##### ENTRIES SUPPLIED #####

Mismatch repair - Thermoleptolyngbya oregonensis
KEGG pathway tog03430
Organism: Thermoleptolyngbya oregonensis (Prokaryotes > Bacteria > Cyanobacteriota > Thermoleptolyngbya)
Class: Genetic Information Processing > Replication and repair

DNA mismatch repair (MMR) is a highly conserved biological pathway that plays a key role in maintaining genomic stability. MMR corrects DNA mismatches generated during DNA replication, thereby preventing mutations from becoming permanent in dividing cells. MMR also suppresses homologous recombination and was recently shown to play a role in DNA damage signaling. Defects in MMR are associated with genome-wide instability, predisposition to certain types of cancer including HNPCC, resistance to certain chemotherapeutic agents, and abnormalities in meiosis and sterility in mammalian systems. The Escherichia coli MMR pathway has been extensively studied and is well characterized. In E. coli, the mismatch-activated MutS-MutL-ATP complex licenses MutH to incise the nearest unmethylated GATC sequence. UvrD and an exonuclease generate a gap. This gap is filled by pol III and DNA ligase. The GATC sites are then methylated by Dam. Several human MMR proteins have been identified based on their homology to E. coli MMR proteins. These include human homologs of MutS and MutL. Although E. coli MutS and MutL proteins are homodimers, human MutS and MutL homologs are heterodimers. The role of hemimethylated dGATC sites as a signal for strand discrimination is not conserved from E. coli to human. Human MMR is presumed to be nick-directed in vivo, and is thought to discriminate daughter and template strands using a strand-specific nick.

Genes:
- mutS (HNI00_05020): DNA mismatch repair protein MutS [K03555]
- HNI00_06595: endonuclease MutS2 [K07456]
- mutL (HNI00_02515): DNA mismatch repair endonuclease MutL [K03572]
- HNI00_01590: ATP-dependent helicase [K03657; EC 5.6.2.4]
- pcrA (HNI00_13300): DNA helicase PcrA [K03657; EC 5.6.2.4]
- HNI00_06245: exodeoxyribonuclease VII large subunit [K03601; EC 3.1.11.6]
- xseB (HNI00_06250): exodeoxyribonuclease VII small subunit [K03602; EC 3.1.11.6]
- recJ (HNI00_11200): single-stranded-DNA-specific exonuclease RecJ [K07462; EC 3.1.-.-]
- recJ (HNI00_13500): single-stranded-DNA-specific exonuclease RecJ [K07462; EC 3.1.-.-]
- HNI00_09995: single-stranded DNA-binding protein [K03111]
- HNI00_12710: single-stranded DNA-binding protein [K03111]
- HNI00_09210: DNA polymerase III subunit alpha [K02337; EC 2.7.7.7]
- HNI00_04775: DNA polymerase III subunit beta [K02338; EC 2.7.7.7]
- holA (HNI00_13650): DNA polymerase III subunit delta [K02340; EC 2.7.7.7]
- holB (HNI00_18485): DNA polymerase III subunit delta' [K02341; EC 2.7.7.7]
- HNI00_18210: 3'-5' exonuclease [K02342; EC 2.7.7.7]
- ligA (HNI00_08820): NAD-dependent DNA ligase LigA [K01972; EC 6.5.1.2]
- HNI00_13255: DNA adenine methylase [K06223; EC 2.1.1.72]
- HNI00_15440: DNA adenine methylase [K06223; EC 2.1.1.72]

#####
##### ENTRIES SUPPLIED #####

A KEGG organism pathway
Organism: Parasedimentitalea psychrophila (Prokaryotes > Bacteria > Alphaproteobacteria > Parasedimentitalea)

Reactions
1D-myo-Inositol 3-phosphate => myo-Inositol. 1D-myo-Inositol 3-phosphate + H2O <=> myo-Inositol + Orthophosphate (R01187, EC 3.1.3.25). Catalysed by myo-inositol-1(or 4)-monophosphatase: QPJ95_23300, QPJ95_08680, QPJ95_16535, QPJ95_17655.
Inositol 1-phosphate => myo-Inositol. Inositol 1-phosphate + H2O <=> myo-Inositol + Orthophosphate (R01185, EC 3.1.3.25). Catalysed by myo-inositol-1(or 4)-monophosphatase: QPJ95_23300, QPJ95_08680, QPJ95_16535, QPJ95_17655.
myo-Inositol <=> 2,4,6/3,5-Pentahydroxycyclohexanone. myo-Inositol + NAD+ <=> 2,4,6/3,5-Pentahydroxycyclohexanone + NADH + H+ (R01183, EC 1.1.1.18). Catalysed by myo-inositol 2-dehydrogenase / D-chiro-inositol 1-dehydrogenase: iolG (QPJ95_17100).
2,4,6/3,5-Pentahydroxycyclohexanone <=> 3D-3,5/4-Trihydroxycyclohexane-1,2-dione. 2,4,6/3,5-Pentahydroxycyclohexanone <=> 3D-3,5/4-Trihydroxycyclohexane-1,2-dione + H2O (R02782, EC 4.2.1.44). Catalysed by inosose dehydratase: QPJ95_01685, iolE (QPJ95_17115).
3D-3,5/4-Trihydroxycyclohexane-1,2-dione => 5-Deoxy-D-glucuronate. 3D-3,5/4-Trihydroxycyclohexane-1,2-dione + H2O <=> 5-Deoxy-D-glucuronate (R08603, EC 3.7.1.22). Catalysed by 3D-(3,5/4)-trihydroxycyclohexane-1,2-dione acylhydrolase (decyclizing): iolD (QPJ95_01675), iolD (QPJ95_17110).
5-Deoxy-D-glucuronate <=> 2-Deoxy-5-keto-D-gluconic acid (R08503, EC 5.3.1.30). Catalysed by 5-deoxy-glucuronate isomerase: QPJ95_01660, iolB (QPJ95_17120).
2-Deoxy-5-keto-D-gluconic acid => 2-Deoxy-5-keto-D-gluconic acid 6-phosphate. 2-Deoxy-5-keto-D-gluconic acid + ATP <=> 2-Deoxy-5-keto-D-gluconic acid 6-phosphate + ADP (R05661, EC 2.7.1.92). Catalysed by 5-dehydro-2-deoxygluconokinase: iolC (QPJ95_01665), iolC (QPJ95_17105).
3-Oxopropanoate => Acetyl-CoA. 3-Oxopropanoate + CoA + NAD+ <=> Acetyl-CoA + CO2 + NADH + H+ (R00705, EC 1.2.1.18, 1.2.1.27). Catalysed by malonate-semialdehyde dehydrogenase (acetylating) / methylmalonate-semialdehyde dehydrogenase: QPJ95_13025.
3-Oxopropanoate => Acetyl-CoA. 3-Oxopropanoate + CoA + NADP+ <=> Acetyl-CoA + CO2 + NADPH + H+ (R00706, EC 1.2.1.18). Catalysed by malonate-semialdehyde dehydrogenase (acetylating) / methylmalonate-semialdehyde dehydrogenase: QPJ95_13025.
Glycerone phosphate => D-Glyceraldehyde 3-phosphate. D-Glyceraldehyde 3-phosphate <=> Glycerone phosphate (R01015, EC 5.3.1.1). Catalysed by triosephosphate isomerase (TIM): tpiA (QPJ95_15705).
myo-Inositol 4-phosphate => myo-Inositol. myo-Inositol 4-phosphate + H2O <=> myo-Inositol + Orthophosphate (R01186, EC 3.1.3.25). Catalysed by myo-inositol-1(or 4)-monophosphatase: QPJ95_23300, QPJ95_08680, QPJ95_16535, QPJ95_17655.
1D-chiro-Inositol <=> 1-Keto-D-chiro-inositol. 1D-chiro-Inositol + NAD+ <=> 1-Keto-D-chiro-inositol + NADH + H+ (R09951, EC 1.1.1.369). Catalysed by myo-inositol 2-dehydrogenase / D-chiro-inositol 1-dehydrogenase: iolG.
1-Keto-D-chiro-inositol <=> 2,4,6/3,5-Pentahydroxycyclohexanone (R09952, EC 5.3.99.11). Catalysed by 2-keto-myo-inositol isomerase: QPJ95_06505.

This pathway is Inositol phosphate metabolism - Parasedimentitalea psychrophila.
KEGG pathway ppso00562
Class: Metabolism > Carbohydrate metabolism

#####
##### ENTRIES SUPPLIED #####

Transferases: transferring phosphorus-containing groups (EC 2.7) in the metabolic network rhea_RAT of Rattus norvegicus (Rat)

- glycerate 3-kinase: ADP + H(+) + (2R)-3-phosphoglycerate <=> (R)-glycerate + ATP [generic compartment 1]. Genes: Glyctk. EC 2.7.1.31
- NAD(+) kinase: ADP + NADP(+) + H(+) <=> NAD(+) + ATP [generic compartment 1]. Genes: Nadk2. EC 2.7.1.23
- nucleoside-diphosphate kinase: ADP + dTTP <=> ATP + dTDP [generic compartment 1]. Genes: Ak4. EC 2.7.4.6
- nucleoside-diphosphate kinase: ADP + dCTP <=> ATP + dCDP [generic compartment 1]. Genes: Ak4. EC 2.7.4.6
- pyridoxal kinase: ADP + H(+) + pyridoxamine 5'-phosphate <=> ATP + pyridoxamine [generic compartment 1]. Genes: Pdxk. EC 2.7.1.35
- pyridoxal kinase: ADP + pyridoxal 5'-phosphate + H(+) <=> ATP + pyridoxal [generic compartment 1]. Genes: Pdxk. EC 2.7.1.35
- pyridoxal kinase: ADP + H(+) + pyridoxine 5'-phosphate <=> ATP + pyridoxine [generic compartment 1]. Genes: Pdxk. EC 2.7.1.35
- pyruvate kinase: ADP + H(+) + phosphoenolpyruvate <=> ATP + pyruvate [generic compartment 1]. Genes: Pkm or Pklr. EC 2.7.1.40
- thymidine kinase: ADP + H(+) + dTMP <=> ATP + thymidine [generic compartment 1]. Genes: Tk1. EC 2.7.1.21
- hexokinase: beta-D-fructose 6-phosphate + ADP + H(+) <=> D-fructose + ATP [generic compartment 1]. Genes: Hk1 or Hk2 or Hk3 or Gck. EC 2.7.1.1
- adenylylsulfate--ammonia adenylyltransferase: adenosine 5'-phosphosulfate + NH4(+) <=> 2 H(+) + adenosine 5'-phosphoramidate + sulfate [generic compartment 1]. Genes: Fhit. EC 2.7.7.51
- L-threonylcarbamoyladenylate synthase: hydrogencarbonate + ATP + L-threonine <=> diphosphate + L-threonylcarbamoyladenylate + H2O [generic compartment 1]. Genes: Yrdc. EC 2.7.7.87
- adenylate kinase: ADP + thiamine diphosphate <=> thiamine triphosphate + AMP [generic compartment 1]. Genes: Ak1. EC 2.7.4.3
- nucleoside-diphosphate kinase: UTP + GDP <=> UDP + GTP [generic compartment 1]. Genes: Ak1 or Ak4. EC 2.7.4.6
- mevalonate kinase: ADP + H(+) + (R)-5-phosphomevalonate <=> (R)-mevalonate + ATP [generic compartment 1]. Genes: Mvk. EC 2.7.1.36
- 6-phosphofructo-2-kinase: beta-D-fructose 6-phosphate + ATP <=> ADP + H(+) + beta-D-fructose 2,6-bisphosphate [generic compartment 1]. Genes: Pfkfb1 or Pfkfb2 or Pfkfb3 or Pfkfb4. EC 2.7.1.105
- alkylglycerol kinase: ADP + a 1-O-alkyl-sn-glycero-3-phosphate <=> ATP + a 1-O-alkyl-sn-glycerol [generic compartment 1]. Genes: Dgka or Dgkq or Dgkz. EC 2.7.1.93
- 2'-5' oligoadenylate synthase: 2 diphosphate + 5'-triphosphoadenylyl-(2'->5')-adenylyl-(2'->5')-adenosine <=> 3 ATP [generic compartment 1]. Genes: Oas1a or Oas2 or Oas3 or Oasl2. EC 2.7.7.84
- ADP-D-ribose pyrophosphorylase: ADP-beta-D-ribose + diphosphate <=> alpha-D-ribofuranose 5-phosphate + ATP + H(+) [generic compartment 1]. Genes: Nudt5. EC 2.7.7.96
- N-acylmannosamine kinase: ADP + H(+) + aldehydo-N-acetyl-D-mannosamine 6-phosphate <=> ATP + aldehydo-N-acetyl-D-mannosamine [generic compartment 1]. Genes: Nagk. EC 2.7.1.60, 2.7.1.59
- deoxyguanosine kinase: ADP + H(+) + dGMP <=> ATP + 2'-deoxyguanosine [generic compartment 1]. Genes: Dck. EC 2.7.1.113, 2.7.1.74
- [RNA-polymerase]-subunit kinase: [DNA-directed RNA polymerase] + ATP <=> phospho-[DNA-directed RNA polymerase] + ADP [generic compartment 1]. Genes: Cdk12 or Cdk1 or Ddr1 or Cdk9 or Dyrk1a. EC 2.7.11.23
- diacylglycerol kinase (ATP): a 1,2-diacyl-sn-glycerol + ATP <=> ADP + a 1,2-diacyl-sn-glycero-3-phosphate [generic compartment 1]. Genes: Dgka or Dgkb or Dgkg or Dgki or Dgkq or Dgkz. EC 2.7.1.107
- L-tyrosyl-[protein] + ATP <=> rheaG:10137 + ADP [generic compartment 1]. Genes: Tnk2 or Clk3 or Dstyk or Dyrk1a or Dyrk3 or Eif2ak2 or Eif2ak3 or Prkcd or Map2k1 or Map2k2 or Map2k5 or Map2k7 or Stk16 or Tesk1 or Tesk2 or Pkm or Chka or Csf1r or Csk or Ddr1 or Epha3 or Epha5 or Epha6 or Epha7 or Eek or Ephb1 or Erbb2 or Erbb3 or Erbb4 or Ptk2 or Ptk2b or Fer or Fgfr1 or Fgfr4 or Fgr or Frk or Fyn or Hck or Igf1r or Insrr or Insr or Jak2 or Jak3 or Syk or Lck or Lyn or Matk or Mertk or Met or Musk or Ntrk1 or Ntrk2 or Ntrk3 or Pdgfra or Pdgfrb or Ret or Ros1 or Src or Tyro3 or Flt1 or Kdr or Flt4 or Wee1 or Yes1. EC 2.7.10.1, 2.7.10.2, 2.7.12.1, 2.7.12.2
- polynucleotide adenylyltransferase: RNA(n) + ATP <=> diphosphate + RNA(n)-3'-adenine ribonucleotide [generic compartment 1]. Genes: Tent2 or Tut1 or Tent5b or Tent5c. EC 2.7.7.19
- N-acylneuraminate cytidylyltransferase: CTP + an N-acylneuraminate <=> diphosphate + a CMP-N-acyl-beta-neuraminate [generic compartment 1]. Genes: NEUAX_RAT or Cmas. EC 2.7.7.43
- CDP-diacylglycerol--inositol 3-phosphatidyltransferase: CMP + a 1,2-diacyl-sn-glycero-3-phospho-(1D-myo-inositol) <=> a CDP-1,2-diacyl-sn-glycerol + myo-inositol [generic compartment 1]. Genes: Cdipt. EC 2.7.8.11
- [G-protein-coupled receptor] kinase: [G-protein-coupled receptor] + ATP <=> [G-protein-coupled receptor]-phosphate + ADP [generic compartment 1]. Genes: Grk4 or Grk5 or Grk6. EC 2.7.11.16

#####

=== THE TASK ===
Give again exactly, and only, the lines above starting at the one with "- ligA (HNI00_08820): NAD-dependent" and ending at the one with "- HNI00_15440: DNA".

=== OUTPUT FOR THIS TASK ===
- ligA (HNI00_08820): NAD-dependent DNA ligase LigA [K01972; EC 6.5.1.2]
- HNI00_13255: DNA adenine methylase [K06223; EC 2.1.1.72]
- HNI00_15440: DNA adenine methylase [K06223; EC 2.1.1.72]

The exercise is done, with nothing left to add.